### [WHAT YOU SHOULD DO]
Can you quote the lines below exactly, starting at the line with "2. (R)-2,3-Dihydroxy-3-methylpentanoate hydro-lyase, EC" and going through the last one?

======== DATA SUPPLIED

One subsystem of Model Exported from COBRA Toolbox (emilpaulitz/PCM), a genome-scale metabolic model of Arabidopsis thaliana: 3 reactions and 17 genes.

1. L-Isoleucine:2-oxoglutarate aminotransferase, EC 2.6.1.42
   alpha-Ketoglutarate, 2-Oxoglutarate + H+, proton + L-Isoleucine <=> Glutamate + (S)-3-Methyl-2-oxopentanoic acid  (chloroplast)
   Genes: CFC21_002162 or CFC21_011835 or CFC21_018425 or CFC21_024867 or CFC21_059583 or CFC21_063619 or CFC21_069138

2. (R)-2,3-Dihydroxy-3-methylpentanoate hydro-lyase, EC 4.2.1.9
   (R)-2,3-Dihydroxy-3-methylpentanoate => H2O, water + (S)-3-Methyl-2-oxopentanoic acid  (chloroplast)
   Genes: CFC21_097837 or CFC21_102828 or CFC21_109219 or lcl_CM022229.1_prot_KAF7095730.1_3382 or lcl_CM022230.1_prot_KAF7101505.1_2309 or lcl_CM022230.1_prot_KAF7101506.1_2308 or lcl_CM022231.1_prot_KAF7108832.1_3419

3. pyruvate:2-oxobutanoate acetaldehydetransferase (decarboxylating), EC 2.2.1.6
   Pyruvate + 2 H+, proton + 2-Oxobutanoate => CO2, carbon dioxide + (S)-2-Aceto-2-hydroxybutanoate  (chloroplast)
   Genes: CFC21_084286 or CFC21_089060 or CFC21_093487

Genes: CFC21_002162, CFC21_011835, CFC21_018425, CFC21_024867, CFC21_059583, CFC21_063619, CFC21_069138, CFC21_097837, CFC21_102828, CFC21_109219, lcl_CM022229.1_prot_KAF7095730.1_3382, lcl_CM022230.1_prot_KAF7101505.1_2309, lcl_CM022230.1_prot_KAF7101506.1_2308, lcl_CM022231.1_prot_KAF7108832.1_3419, CFC21_084286, CFC21_089060, CFC21_093487

Subsystem: MetaCyc:L-isoleucine biosynthesis I (from threonine)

================

### [ANSWER SECTION]
2. (R)-2,3-Dihydroxy-3-methylpentanoate hydro-lyase, EC 4.2.1.9
   (R)-2,3-Dihydroxy-3-methylpentanoate => H2O, water + (S)-3-Methyl-2-oxopentanoic acid  (chloroplast)
   Genes: CFC21_097837 or CFC21_102828 or CFC21_109219 or lcl_CM022229.1_prot_KAF7095730.1_3382 or lcl_CM022230.1_prot_KAF7101505.1_2309 or lcl_CM022230.1_prot_KAF7101506.1_2308 or lcl_CM022231.1_prot_KAF7108832.1_3419

3. pyruvate:2-oxobutanoate acetaldehydetransferase (decarboxylating), EC 2.2.1.6
   Pyruvate + 2 H+, proton + 2-Oxobutanoate => CO2, carbon dioxide + (S)-2-Aceto-2-hydroxybutanoate  (chloroplast)
   Genes: CFC21_084286 or CFC21_089060 or CFC21_093487

Genes: CFC21_002162, CFC21_011835, CFC21_018425, CFC21_024867, CFC21_059583, CFC21_063619, CFC21_069138, CFC21_097837, CFC21_102828, CFC21_109219, lcl_CM022229.1_prot_KAF7095730.1_3382, lcl_CM022230.1_prot_KAF7101505.1_2309, lcl_CM022230.1_prot_KAF7101506.1_2308, lcl_CM022231.1_prot_KAF7108832.1_3419, CFC21_084286, CFC21_089060, CFC21_093487

Subsystem: MetaCyc:L-isoleucine biosynthesis I (from threonine)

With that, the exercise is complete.